---- Information given
One subsystem of Path2Models BMID000000140770, a genome-scale metabolic model of Bartonella grahamii (strain as4aup): 49 reactions and 54 genes.
The model assigns no subsystems; reactions are grouped by the KEGG pathway of their KEGG reaction. Arrows are two-way because the pipeline did not curate directions.

1. ATP:UMP phosphotransferase, EC 2.7.4.14, 2.7.4.22, 2.7.4.25, 2.7.4.4
   UDP + ADP ⇌ ATP + UMP(2-)  (intracellular)
   Genes: Bgr_07080 or Bgr_00790 or MetaCyc_GJI6_79_MONOMER or MetaCyc_GJI6_706_MONOMER

2. orotidine-5'-phosphate carboxy-lyase (UMP-forming), EC 4.1.1.23
   H(+) + orotidine 5'-phosphate(3-) ⇌ CO(2) + UMP(2-)  (intracellular)
   Genes: Bgr_15350 or MetaCyc_GJI6_1529_MONOMER

3. UDP-glucose glucophosphohydrolase, EC 3.6.1.45, 3.6.1.8, 3.6.1.9
   H2O + UDP-D-glucose(2-) ⇌ 2 H(+) + UMP(2-) + alpha-D-glucose 1-phosphate(2-)  (intracellular)
   Genes: Bgr_11620

4. Uridine triphosphate pyrophosphohydrolase, EC 3.1.3.31, 3.1.4.1, 3.6.1.19, 3.6.1.23, 3.6.1.8, 3.6.1.9
   H(+) + diphosphate(3-) + UMP(2-) ⇌ UTP (3-) + H2O  (intracellular)
   Genes: Bgr_11620 or Bgr_00530

5. UTP:RNA uridylyltransferase, EC 2.7.7.48, 2.7.7.52, 2.7.7.6
   diphosphate(3-) + A 3'-phosphopolynucleotide ⇌ UTP (3-) + A 3'-phosphopolynucleotide  (intracellular)
   Genes: Bgr_05860 or Bgr_06930 or Bgr_06940 or Bgr_13020

6. polyribonucleotide:phosphate uridylyltransferase, EC 2.7.7.8
   UDP + A 3'-phosphopolynucleotide ⇌ A 3'-phosphopolynucleotide + phosphate  (intracellular)
   Genes: Bgr_02200

7. CTP:RNA cytidylyltransferase (DNA-directed), EC 2.7.7.48, 2.7.7.6
   A 3'-phosphopolynucleotide + CTP(3-) ⇌ diphosphate(3-) + A 3'-phosphopolynucleotide  (intracellular)
   Genes: Bgr_05860 or Bgr_06930 or Bgr_06940 or Bgr_13020

8. polyribonucleotide:phosphate cytidylyltransferase, EC 2.7.7.8
   CDP + A 3'-phosphopolynucleotide ⇌ A 3'-phosphopolynucleotide + phosphate  (intracellular)
   Genes: Bgr_02200

9. Orotidine-5'-phosphate:diphosphate phospho-alpha-D-ribosyl-transferase, EC 2.4.2.10
   orotate + 5-phosphoribosyl diphosphate ⇌ diphosphate(3-) + orotidine 5'-phosphate(3-)  (intracellular)
   Genes: Bgr_05880 or MetaCyc_GJI6_586_MONOMER

10. Deoxycytidine triphosphate:DNA deoxynucleotidyltransferase (DNA-directed), EC 2.7.7.7
   diphosphate(3-) + DNA ⇌ dCTP(3-) + DNA  (intracellular)
   Genes: Bgr_00050 or Bgr_00060 or Bgr_01170 or Bgr_02420 or Bgr_06290 or Bgr_10820 or Bgr_12130 or Bgr_19830

11. ATP:dCDP phosphotransferase, EC 2.7.4.6
   H(+) + ATP + dCDP ⇌ dCTP(3-) + ADP  (intracellular)
   Genes: Bgr_06360 or MetaCyc_GJI6_634_MONOMER

12. dCTP aminohydrolase, EC 3.5.4.13, 3.5.4.14
   H(+) + H2O + dCTP(3-) ⇌ NH4(+) + dUTP(3-)  (intracellular)
   Genes: Bgr_02860 or MetaCyc_GJI6_273_MONOMER or MetaCyc_GJI6_286_MONOMER

13. dUTP nucleotidohydrolase, EC 3.6.1.19, 3.6.1.23
   H2O + dUTP(3-) ⇌ H(+) + diphosphate(3-) + dUMP  (intracellular)
   Genes: Bgr_17900 or Bgr_00530 or MetaCyc_GJI6_1783_MONOMER

14. ATP:dUMP phosphotransferase, EC 2.7.4.14, 2.7.4.22, 2.7.4.25, 2.7.4.4, 2.7.4.9, 2.7.4.-
   dUDP + ADP ⇌ dUMP + ATP  (intracellular)
   Genes: Bgr_10830

15. 5,10-Methylenetetrahydrofolate:dUMP C-methyltransferase, EC 2.1.1.45
   (6R)-5,10-methylenetetrahydrofolate + dUMP ⇌ dTMP + dihydrofolate(2-)  (intracellular)
   Genes: Bgr_13730 or MetaCyc_GJI6_1370_MONOMER

16. ATP:dTMP phosphotransferase, EC 2.7.4.12, 2.7.4.9
   dTDP + ADP ⇌ dTMP + ATP  (intracellular)
   Genes: Bgr_10830 or MetaCyc_GJI6_1082_MONOMER

17. ATP:thymidine 5'-phosphotransferase, EC 2.7.1.21
   H(+) + dTMP + ADP ⇌ ATP + thymidine  (intracellular)

18. thymidine:phosphate deoxy-alpha-D-ribosyltransferase, EC 2.4.2.2, 2.4.2.4
   thymidine + phosphate ⇌ thymine + 2-deoxy-alpha-D-ribose 1-phosphate(2-)  (intracellular)

19. deoxythymidine triphosphate:DNA deoxynucleotidyltransferase (DNA-directed), EC 2.7.7.7
   diphosphate(3-) + DNA ⇌ dTTP(3-) + DNA  (intracellular)
   Genes: Bgr_00050 or Bgr_00060 or Bgr_01170 or Bgr_02420 or Bgr_06290 or Bgr_10820 or Bgr_12130 or Bgr_19830

20. ATP:dTDP phosphotransferase, EC 2.7.4.6
   H(+) + dTDP + ATP ⇌ dTTP(3-) + ADP  (intracellular)
   Genes: Bgr_06360

21. CTP diphosphohydrolase (diphosphate-forming), EC 3.6.1.-, 3.6.1.19, 3.6.1.8
   H2O + CTP(3-) ⇌ H(+) + diphosphate(3-) + CMP  (intracellular)
   Genes: Bgr_11620

22. UMP:diphosphate phospho-alpha-D-ribosyltransferase, EC 2.4.2.9
   uracil + 5-phosphoribosyl diphosphate ⇌ diphosphate(3-) + UMP(2-)  (intracellular)

23. GTP:uridine 5'-phosphotransferase, EC 2.7.1.48
   H(+) + uridine + GTP ⇌ H(+) + GDP(2-) + UMP(2-)  (intracellular)

24. GTP:cytidine 5'-phosphotransferase, EC 2.7.1.-, 2.7.1.48
   H(+) + cytidine + GTP ⇌ H(+) + GDP(2-) + CMP  (intracellular)

25. ATP:uridine 5'-phosphotransferase, EC 2.7.1.48
   H(+) + ADP + UMP(2-) ⇌ uridine + ATP  (intracellular)

26. Uridine:phosphate alpha-D-ribosyltransferase, EC 2.4.2.2, 2.4.2.3
   uridine + phosphate ⇌ uracil + alpha-D-ribose 1-phosphate(2-)  (intracellular)

27. Cytosine aminohydrolase, EC 3.5.4.1
   H(+) + H2O + cytosine ⇌ NH4(+) + uracil  (intracellular)

28. CTP aminohydrolase, EC 3.5.4.13
   H(+) + H2O + CTP(3-) ⇌ UTP (3-) + NH4(+)  (intracellular)
   Genes: Bgr_02860

29. UTP:ammonia ligase (ADP-forming), EC 6.3.4.2
   2 H(+) + CTP(3-) + ADP + phosphate ⇌ UTP (3-) + NH4(+) + ATP  (intracellular)
   Genes: Bgr_06520

30. Cytidine aminohydrolase, EC 3.5.4.5
   H(+) + H2O + cytidine ⇌ NH4(+) + uridine  (intracellular)

31. Deoxycytidine aminohydrolase, EC 3.5.4.14, 3.5.4.5
   H(+) + H2O + 2'-deoxycytidine ⇌ NH4(+) + 2'-deoxyuridine  (intracellular)
   Genes: MetaCyc_GJI6_273_MONOMER

32. ATP:UDP phosphotransferase, EC 2.7.4.6
   H(+) + UDP + ATP ⇌ UTP (3-) + ADP  (intracellular)
   Genes: Bgr_06360 or MetaCyc_GJI6_634_MONOMER

33. UTP:L-glutamine amido-ligase (ADP-forming), EC 6.3.4.2
   2 H(+) + CTP(3-) + ADP + L-glutamate + phosphate ⇌ UTP (3-) + H2O + ATP + L-glutamine zwitterion  (intracellular)
   Genes: Bgr_06520 or MetaCyc_GJI6_650_MONOMER

34. hydrogen-carbonate:L-glutamine amido-ligase (ADP-forming, carbamate-phosphorylating), EC 6.3.5.5
   H2O + 2 ATP + L-glutamine zwitterion + bicarbonate ⇌ 2 H(+) + carbamoyl phosphate(2-) + 2 ADP + L-glutamate + phosphate  (intracellular)
   Genes: Bgr_05610 or Bgr_14300 or MetaCyc_GJI6_560_MONOMER or MetaCyc_GJI6_1427_MONOMER

35. carbamoyl-phosphate:L-aspartate carbamoyltransferase, EC 2.1.3.2
   H(+) + N-carbamoyl-L-aspartate(2-) + phosphate ⇌ carbamoyl phosphate(2-) + L-aspartate(1-)  (intracellular)
   Genes: Bgr_11110 or MetaCyc_GJI6_1110_MONOMER

36. ATP:dUDP phosphotransferase, EC 2.7.4.6
   H(+) + ATP + dUDP ⇌ dUTP(3-) + ADP  (intracellular)
   Genes: Bgr_06360 or MetaCyc_GJI6_634_MONOMER

37. (S)-dihydroorotate:fumarate oxidoreductase, EC 1.3.98.1
   orotate + succinate(2-) ⇌ (S)-dihydroorotate + fumarate(2-)  (intracellular)
   Genes: Bgr_03960 or MetaCyc_GJI6_396_MONOMER

38. (S)-dihydroorotate amidohydrolase, EC 3.5.2.3
   H2O + (S)-dihydroorotate ⇌ H(+) + N-carbamoyl-L-aspartate(2-)  (intracellular)
   Genes: Bgr_06000 or Bgr_11120 or MetaCyc_GJI6_598_MONOMER or MetaCyc_GJI6_1111_MONOMER

39. (S)-dihydroorotate:quinone oxidoreductase, EC 1.3.5.2
   orotate + a quinol ⇌ a quinone + (S)-dihydroorotate  (intracellular)
   Genes: Bgr_03960

40. (S)-dihydroorotate:NAD+ oxidoreductase, EC 1.3.1.14, 1.3.3.2, 1.3.99.11
   H(+) + NADH(2-) + orotate ⇌ (S)-dihydroorotate + NAD(+)  (intracellular)
   Genes: Bgr_03960 or MetaCyc_GJI6_396_MONOMER

41. ATP:cytidine 5'-phosphotransferase, EC 2.7.1.-, 2.7.1.48, 2.7.1.76
   H(+) + CMP + ADP ⇌ ATP + cytidine  (intracellular)

42. 2'-Deoxyuridine 5'-diphosphate:oxidized-thioredoxin 2'-oxidoreductase, EC 1.17.4.1
   thioredoxin + UDP ⇌ thioredoxin disulfide + H2O + dUDP  (intracellular)
   Genes: Bgr_02040 or Bgr_02050

43. NADPH:oxidized-thioredoxin oxidoreductase, EC 1.6.4.5, 1.8.1.9
   H(+) + thioredoxin disulfide + NADPH ⇌ thioredoxin + NADP(+)  (intracellular)
   Genes: Bgr_05570 or MetaCyc_GJI6_556_MONOMER

44. 2'-Deoxycytidine diphosphate:oxidized-thioredoxin 2'-oxidoreductase, EC 1.17.4.1
   thioredoxin + CDP ⇌ thioredoxin disulfide + H2O + dCDP  (intracellular)
   Genes: Bgr_02040 or Bgr_02050 or MetaCyc_GJI6_204_MONOMER or MetaCyc_GJI6_205_MONOMER

45. ATP:dCMP phosphotransferase, EC 2.7.4.14, 2.7.4.25, 2.7.4.-
   dCDP + ADP ⇌ dCMP(2-) + ATP  (intracellular)
   Genes: Bgr_00790 or MetaCyc_GJI6_79_MONOMER

46. dCDP nucleotidohydrolase, EC 3.6.1.12, 3.6.1.15, 3.6.1.19, 3.6.1.6, 3.6.1.9
   H2O + dCDP ⇌ H(+) + dCMP(2-) + phosphate  (intracellular)
   Genes: Bgr_00790

47. ATP:CDP phosphotransferase, EC 2.7.4.3, 2.7.4.6
   H(+) + CDP + ATP ⇌ CTP(3-) + ADP  (intracellular)
   Genes: Bgr_06360 or MetaCyc_GJI6_634_MONOMER

48. CTP phosphohydrolase, EC 3.1.3.2, 3.1.3.8, 3.1.4.16, 3.1.4.37, 3.6.1.15, 3.6.1.28, 3.6.1.3, 3.6.1.5, 3.6.1.6, 3.6.1.9, 3.6.3.44, 3.6.4.1, 3.6.4.12, 3.6.4.13, 3.6.4.2, 3.6.4.8, 3.6.4.9
   H2O + CTP(3-) ⇌ H(+) + CDP + phosphate  (intracellular)

49. ATP:CMP phosphotransferase, EC 2.7.4.14, 2.7.4.25, 2.7.4.3
   CDP + ADP ⇌ ATP + CMP  (intracellular)
   Genes: Bgr_00790 or MetaCyc_GJI6_79_MONOMER

Subsystem: Pyrimidine metabolism
23. potassium irreversible transport via proton symporter, EC 2.A.37.-.-
   K+ [extracellular space] + H+ [extracellular space] <-> K+ [cytosol] + H+ [cytosol]
   Genes: MBC9786825.1

24. phosphate-transporting ATPase, EC 3.6.3.27, 3.A.1.7.-, 7.3.2.1
   Phosphate [extracellular space] + H2O [cytosol] + ATP [cytosol] -> ADP [cytosol] + 2 Phosphate [cytosol] + H+ [cytosol]
   Genes: MBC9783283.1 or MBC9785804.1 or MBC9783282.1 or MBC9783281.1 or MBC9783280.1

25. nonpolar-amino-acid-transporting ATPase, EC 3.6.3.22
   L-Methionine [extracellular space] + H2O [cytosol] + ATP [cytosol] -> L-Methionine [cytosol] + ADP [cytosol] + Phosphate [cytosol] + H+ [cytosol]
   Genes: MBC9784643.1 or (MBC9784642.1 and MBC9784641.1)

26. cytochrome oxidase bo3 (ubiquinol-8: 2.5 protons)
   0.5 O2 [cytosol] + 2.5 H+ [cytosol] + Ubiquinol-8 [cytosol] -> H2O [cytosol] + 2.5 H+ [extracellular space] + Ubiquinone-8 [cytosol]
   Genes: MBC9782920.1 or ((MBC9784206.1 or MBC9783709.1) and MBC9784208.1) or (MBC9783778.1 and MBC9783779.1)

27. zinc transport via ABC system, EC 3.A.1.15.-, 7.2.2.s
   Zn2+ [extracellular space] + H2O [cytosol] + ATP [cytosol] -> Zn2+ [cytosol] + ADP [cytosol] + Phosphate [cytosol] + H+ [cytosol]
   Genes: MBC9785018.1 or MBC9785021.1 or MBC9785019.1

28. ethanesulfonate transport via ABC system
   ethanesulfonate [extracellular space] + H2O [cytosol] + ATP [cytosol] -> ethanesulfonate [cytosol] + ADP [cytosol] + Phosphate [cytosol] + H+ [cytosol]
   Genes: MBC9785486.1

29. ATP phosphohydrolase (taurine-importing), EC 3.6.3.36, 3.A.1.17.-
   Taurine [extracellular space] + H2O [cytosol] + ATP [cytosol] -> Taurine [cytosol] + ADP [cytosol] + Phosphate [cytosol] + H+ [cytosol]
   Genes: MBC9785486.1

30. D-methionine transport via ABC system, EC 7.4.2.j
   D-Methionine [extracellular space] + H2O [cytosol] + ATP [cytosol] -> D-Methionine [cytosol] + ADP [cytosol] + Phosphate [cytosol] + H+ [cytosol]
   Genes: MBC9784642.1 and MBC9784641.1

31. Gly-Cys ABC transporters, EC 3.A.1.5.-
   Gly-Cys [extracellular space] + H2O [cytosol] + ATP [cytosol] -> ADP [cytosol] + Phosphate [cytosol] + H+ [cytosol] + Gly-Cys [cytosol]
   Genes: MBC9784831.1 or MBC9784830.1

32. Xanthine ion-coupled transport, EC 2.A.40.-.-
   XAN [extracellular space] + H+ [extracellular space] <-> H+ [cytosol] + XAN [cytosol]
   Genes: MBC9785994.1

33. NADH dehydrogenase (ubiquinone-8 & 3.5 protons), EC 1.6.5.3
   NADH [cytosol] + 4.5 H+ [cytosol] + Ubiquinone-8 [cytosol] <-> NAD [cytosol] + 3.5 H+ [extracellular space] + Ubiquinol-8 [cytosol]
   Genes: MBC9783388.1 and MBC9783395.1 and MBC9783386.1 and MBC9783390.1 and MBC9783389.1 and MBC9784132.1 and MBC9783387.1 and MBC9783392.1 and MBC9783393.1 and MBC9783396.1 and MBC9783391.1 and MBC9783394.1

34. iron (II) transport via diffusion (extracellular to periplasm)
   Fe2+ [cytosol] <-> Fe2+ [extracellular space]
   Genes: MBC9784808.1 or MBC9783992.1 or MBC9784807.1

35. L-lactate reversible transport via proton symport
   L-Lactate [extracellular space] + H+ [extracellular space] <-> H+ [cytosol] + L-Lactate [cytosol]
   Genes: MBC9782917.1 or MBC9782909.1 or MBC9784968.1

36. Isethionate transport via ABC system
   Isethionate [extracellular space] + H2O [cytosol] + ATP [cytosol] -> Isethionate [cytosol] + ADP [cytosol] + Phosphate [cytosol] + H+ [cytosol]
   Genes: MBC9785486.1

37. butanesulfonate transport via ABC system
   butanesulfonate [extracellular space] + H2O [cytosol] + ATP [cytosol] -> butanesulfonate [cytosol] + ADP [cytosol] + Phosphate [cytosol] + H+ [cytosol]
   Genes: MBC9785486.1

38. L-tryptophan transport in via proton symport, EC 2.A.3.1.-
   L-Tryptophan [extracellular space] + H+ [extracellular space] <-> L-Tryptophan [cytosol] + H+ [cytosol]
   Genes: MBC9784080.1

39. sulfate-transporting ATPase, EC 3.6.3.25
   Sulfate [extracellular space] + H2O [cytosol] + ATP [cytosol] -> ADP [cytosol] + Phosphate [cytosol] + Sulfate [cytosol] + H+ [cytosol]
   Genes: MBC9784395.1 and MBC9784396.1 and MBC9784397.1 and MBC9784394.1

40. sulfate transport in via proton symport, EC 2.A.53.-.-
   Sulfate [extracellular space] + H+ [extracellular space] <-> Sulfate [cytosol] + H+ [cytosol]
   Genes: MBC9785697.1

41. Nitrate reductase (Menaquinol-8) (periplasm)
   Nitrate [cytosol] + 2 H+ [cytosol] + Menaquinol 8 [cytosol] <-> H2O [cytosol] + 2 H+ [extracellular space] + Nitrite [cytosol] + Menaquinone 8 [cytosol]
   Genes: MBC9785133.1

42. Nitrate reductase cytochrome-c type (2 protons translocated)
   Cytochrome-C-red [cytosol] + 3 H+ [extracellular space] + Nitrate [cytosol] <-> Cytochrome-C-ox [cytosol] + H2O [cytosol] + Nitrite [cytosol]
   Genes: MBC9785133.1

43. manganese transport in via proton symport, EC 2.A.55.-.-
   Mn2+ [extracellular space] + H+ [extracellular space] -> Mn2+ [cytosol] + H+ [cytosol]
   Genes: MBC9783791.1 or MBC9786139.1

44. L-methionine S-oxide transport via ABC system
   L-Methionine S-oxide [extracellular space] + H2O [cytosol] + ATP [cytosol] -> ADP [cytosol] + Phosphate [cytosol] + H+ [cytosol] + L-Methionine S-oxide [cytosol]
   Genes: MBC9784642.1 and MBC9784641.1

45. Mercury (Hg+2) ABC transporter (periplasm)
   Hg2+ [cytosol] + H2O [cytosol] + ATP [cytosol] -> Hg2+ [extracellular space] + ADP [cytosol] + Phosphate [cytosol] + H+ [cytosol]
   Genes: MBC9783644.1 or MBC9785696.1

46. cysteate transport via ABC system
   L-Cysteate [extracellular space] + H2O [cytosol] + ATP [cytosol] -> L-Cysteate [cytosol] + ADP [cytosol] + Phosphate [cytosol] + H+ [cytosol]
   Genes: MBC9785486.1

47. MOPS transport via ABC system
   MOPS [extracellular space] + H2O [cytosol] + ATP [cytosol] -> MOPS [cytosol] + ADP [cytosol] + Phosphate [cytosol] + H+ [cytosol]
   Genes: MBC9785486.1

48. cytochrome oxidase bd (menaquinol-8: 2 protons) (periplasm)
   0.5 O2 [cytosol] + 2 H+ [cytosol] + Menaquinol 8 [cytosol] -> H2O [cytosol] + 2 H+ [extracellular space] + Menaquinone 8 [cytosol]
   Genes: MBC9783779.1 or MBC9784208.1 or MBC9784206.1 or MBC9783709.1 or MBC9782920.1 or MBC9783778.1

49. monosaccharide-transporting ATPase, EC 3.6.3.17
   D-Ribose [extracellular space] + H2O [cytosol] + ATP [cytosol] -> ADP [cytosol] + Phosphate [cytosol] + H+ [cytosol] + D-Ribose [cytosol]
   Genes: MBC9784618.1 or MBC9784621.1 or MBC9784619.1 or MBC9784620.1

50. sulfoacetate transport via ABC system
   Sulfoacetate [extracellular space] + H2O [cytosol] + ATP [cytosol] -> Sulfoacetate [cytosol] + ADP [cytosol] + Phosphate [cytosol] + H+ [cytosol]
   Genes: MBC9785486.1

51. thiosulfate transport via ABC system, EC 3.6.3.25, 7.3.2.d
   H2S2O3 [extracellular space] + H2O [cytosol] + ATP [cytosol] -> ADP [cytosol] + Phosphate [cytosol] + H+ [cytosol] + H2S2O3 [cytosol]
   Genes: MBC9784397.1 or MBC9784394.1

52. TYRt6, EC 2.A.3.1.-
   L-Tyrosine [extracellular space] + H+ [extracellular space] <-> H+ [cytosol] + L-Tyrosine [cytosol]
   Genes: MBC9784080.1

53. nonpolar-amino-acid-transporting ATPase, EC 3.6.3.22
   L-Isoleucine [extracellular space] + H2O [cytosol] + ATP [cytosol] -> ADP [cytosol] + Phosphate [cytosol] + H+ [cytosol] + L-Isoleucine [cytosol]
   Genes: MBC9783038.1 or MBC9786343.1 or MBC9783036.1 or MBC9783037.1 or MBC9786342.1 or MBC9783035.1 or MBC9786344.1 or MBC9783033.1 or MBC9785439.1 or MBC9784843.1 or MBC9786345.1 or MBC9783034.1

54. Biotin ABC transporter
   BIOT [extracellular space] + H2O [cytosol] + ATP [cytosol] -> ADP [cytosol] + Phosphate [cytosol] + H+ [cytosol] + BIOT [cytosol]
   Genes: MBC9785746.1 or MBC9783630.1

55. methanesulfonate transport via ABC system
   methanesulfonate [extracellular space] + H2O [cytosol] + ATP [cytosol] -> methanesulfonate [cytosol] + ADP [cytosol] + Phosphate [cytosol] + H+ [cytosol]
   Genes: MBC9785486.1

56. Uracil permease, EC 2.A.40.-.-
   Uracil [extracellular space] + H+ [extracellular space] <-> H+ [cytosol] + Uracil [cytosol]
   Genes: MBC9783285.1 or MBC9783285.1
--------
About this task: Starting at the line that has "Fe2+ [cytosol] <->" and ending at the line that has "37. butanesulfonate transport via ABC system", please write out the lines above exactly, leaving out all others.

Response:
   Fe2+ [cytosol] <-> Fe2+ [extracellular space]
   Genes: MBC9784808.1 or MBC9783992.1 or MBC9784807.1

35. L-lactate reversible transport via proton symport
   L-Lactate [extracellular space] + H+ [extracellular space] <-> H+ [cytosol] + L-Lactate [cytosol]
   Genes: MBC9782917.1 or MBC9782909.1 or MBC9784968.1

36. Isethionate transport via ABC system
   Isethionate [extracellular space] + H2O [cytosol] + ATP [cytosol] -> Isethionate [cytosol] + ADP [cytosol] + Phosphate [cytosol] + H+ [cytosol]
   Genes: MBC9785486.1

37. butanesulfonate transport via ABC system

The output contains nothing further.